Africa Emerges as a Continent of Economic Opportunity


In the past decade, Africa has emerged in the consciousness of the world in the context of an evolution in the continent’s image. Africa is not yet seen as the place to be, to go to, or to be envied in terms of economic or societal progress. Indeed, still too many people around the world hold a decidedly different view. Gradually but surely, however, Africa is increasingly viewed less as a “hopeless” continent and more as one with promise for economic development; less as a haven of poverty, war and natural disaster and more as a continent that offers economic opportunity.
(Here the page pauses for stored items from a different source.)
EC 2.3.1.51: 1-acylglycerol-3-phosphate O-acyltransferase

Reaction catalysed:
- a 1-acyl-sn-glycero-3-phosphate + an acyl-CoA = a 1,2-diacyl-sn-glycero-3-phosphate + CoA
Comments:
- Acyl-[acyl-carrier-protein] can also act as acyl donor.
- The animal enzyme is specific for the transfer of unsaturated fatty acyl groups.
Class: Transferases (EC 2.-.-.-) > Acyltransferases (EC 2.3.-.-) > Transferring groups other than amino-acyl groups (EC 2.3.1.-)
Rhea reactions: a 1-acyl-sn-glycero-3-phosphate + an acyl-CoA = a 1,2-diacyl-sn-glycero-3-phosphate + CoA (RHEA:19709)
Pathways recorded on its proteins:
- Phospholipid metabolism; CDP-diacylglycerol biosynthesis; CDP-diacylglycerol from sn-glycerol 3-phosphate (60)
- Lipid metabolism; phospholipid metabolism (13)
- Glycerolipid metabolism; triacylglycerol biosynthesis (7)
- Phospholipid metabolism (3)
- Glycerolipid metabolism (2)

Swiss-Prot proteins (88 in 36 organisms):
- Arabidopsis thaliana (Mouse-ear cress): At4g24160 (O22975), LPAT1 (Q8GXU8), LPAT2 (Q8LG50), LPAT3 (Q9SYC8), LPAT4 (Q8L4Y2), LPAT5 (Q9LHN4), LPEAT1 (Q8L7R3)
- Borreliella burgdorferi (strain ATCC 35210 / DSM 4680 / CIP 102532 / B31) (Borrelia burgdorferi): plsC (Q59188)
- Bos taurus (Bovine): AGPAT1 (Q95JH2), AGPAT4 (Q5E9R2)
- Brassica napus (Rape): BAT2 (Q9LLY4), LPAT2 (Q9XFW4)
- Brassica oleracea (Wild cabbage): LPAT2 (Q6IWY1)
- Caenorhabditis elegans: acl-12 (Q11087), acl-1 (Q93841), acl-2 (Q22267)
- Chlamydomonas reinhardtii (Chlamydomonas smithii): CHLREDRAFT_174358 (A8J0J0)
- Cocos nucifera (Coconut palm): Q42670
- Danio rerio (Zebrafish) (Brachydanio rerio): gpat3 (Q6DG38), agpat9l (A3KGT9), lclat1 (Q6NYV8), lpcat1 (Q1LWG4), lpcat2 (Q502J0)
- Escherichia coli (strain K12): plsC (P26647), yihG (P32129)
- Gallus gallus (Chicken): GPAT3 (Q5ZLL8), LCLAT1 (Q5F3X0), mboat2 (Q5ZKL6)
- Haemophilus influenzae (strain ATCC 51907 / DSM 11121 / KW20 / Rd): plsC (P44848)
- Helicobacter pylori (strain ATCC 700392 / 26695) (Campylobacter pylori): plsC (O25903)
- Helicobacter pylori (strain J99 / ATCC 700824) (Campylobacter pylori J99): plsC (Q9ZJN8)
- Homo sapiens (Human): ABHD5 (Q8WTS1), GPAT2 (Q6NUI2), GPAT3 (Q53EU6), LCLAT1 (Q6UWP7), MBOAT2 (Q6ZWT7), LPCAT1 (Q8NF37), LPCAT2 (Q7L5N7), AGPAT1 (Q99943), AGPAT2 (O15120), AGPAT3 (Q9NRZ7), AGPAT4 (Q9NRZ5), AGPAT5 (Q9NUQ2), PNPLA3 (Q9NST1)
- Limnanthes alba (White meadowfoam): Q42868
- Limnanthes douglasii (Douglas' meadowfoam): PLSC (Q42870)
- Macaca fascicularis (Crab-eating macaque) (Cynomolgus monkey): AGPAT4 (Q4R581)
- Mus musculus (Mouse): Abhd5 (Q9DBL9), Gpat2 (Q14DK4), Gpat3 (Q8C0N2), Lclat1 (Q3UN02), Lpcat1 (Q3TFD2), Lpcat2 (Q8BYI6), Agpat1 (O35083), Agpat2 (Q8K3K7), Agpat3 (Q9D517), Agpat4 (Q8K4X7), Agpat5 (Q9D1E8), Pnpla3 (Q91WW7)
- Mycoplasmoides genitalium (strain ATCC 33530 / DSM 19775 / NCTC 10195 / G37) (Mycoplasma genitalium): plsC (Q49402)
- Mycoplasmoides pneumoniae (strain ATCC 29342 / M129 / Subtype 1) (Mycoplasma pneumoniae): plsC (P75479)
- Neisseria gonorrhoeae: plsC (Q59601)
- Neisseria meningitidis serogroup A / serotype 4A (strain DSM 15465 / Z2491): plsC (Q9JU41)
- Neisseria meningitidis serogroup B (strain ATCC BAA-335 / MC58): plsC (Q9JZ47)
- Oryza sativa subsp. japonica (Rice): Os09g0520200 (Q0J0A4)
- Ovis aries (Sheep): AGPAT1 (Q95JH0)
- Pongo abelii (Sumatran orangutan) (Pongo pygmaeus abelii): ABHD5 (Q5RBI4), AGPAT3 (Q5RA57), AGPAT4 (Q5R757)
- Pseudomonas aeruginosa (strain ATCC 15692 / DSM 22644 / CIP 104116 / JCM 14847 / LMG 12228 / 1C / PRS 101 / PAO1): lptA (Q9I7C1)
- Rattus norvegicus (Rat): Abhd5 (Q6QA69), Gpat2 (D3ZI76), Gpat3 (Q4V8J4), Mboat2 (Q3T1J2), Lpcat1 (Q1HAQ0), Lpcat2 (P0C1Q3), Agpat4 (Q924S1)
- Saccharomyces cerevisiae (strain ATCC 204508 / S288c) (Baker's yeast): ALE1 (Q08548), ICT1 (Q12385), LOA1 (Q06508), SLC1 (P33333)
- Salmonella typhi: plsC (P0A258)
- Salmonella typhimurium (strain LT2 / SGSC1412 / ATCC 700720): plsC (P0A257)
- Schizosaccharomyces pombe (strain 972 / ATCC 24843) (Fission yeast): ale1 (O42916), vps66 (Q9US27)
- Sus scrofa (Pig): ABHD5 (Q5EE05)
- Xenopus laevis (African clawed frog): gpat3 (Q68F37)
- Zea mays (Maize): PLS1 (Q41745)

In short, Africa is seen more as a “normal”, even if less prosperous place compared to many other parts of the world than what it once was; a decidedly “abnormal” place off the map of the mental imagination. This recent emergence and positive evolution of the continent’s image has led to the growth of an “Africa-Rising” industry of analysts, commentators, scholars and business executives which sees the continent as the next big thing in the world’s economy. The continent in this view can lay claim to a looming “African Century” close on the heels of the economic rise of Asia in the 20th and 21st centuries.
Three main factors have shaped this trend. Firstly, many of the wars for which Africa was famous have ended. The wars in Sierra Leone and Liberia, the Great Lakes region of Africa including Rwanda and the Democratic Republic of Congo, as well as the long, armed conflicts in the Horn of Africa in Ethiopia, Eritrea and Sudan were and are only a few of the destructive orgies of annihilation of human capital, political stability and economic possibilities that shaped perceptions of Africa as a war zone writ large in the 1980s, the 1990s and the 2000s.
As most of these conflicts have ended, more recent ones have raged in Mali and the Central African Republic, keeping the world’s peacekeeping armies in business. But the continent is far more at peace now than it once was, clearing the path for a shift in attention to democratisation and economic development.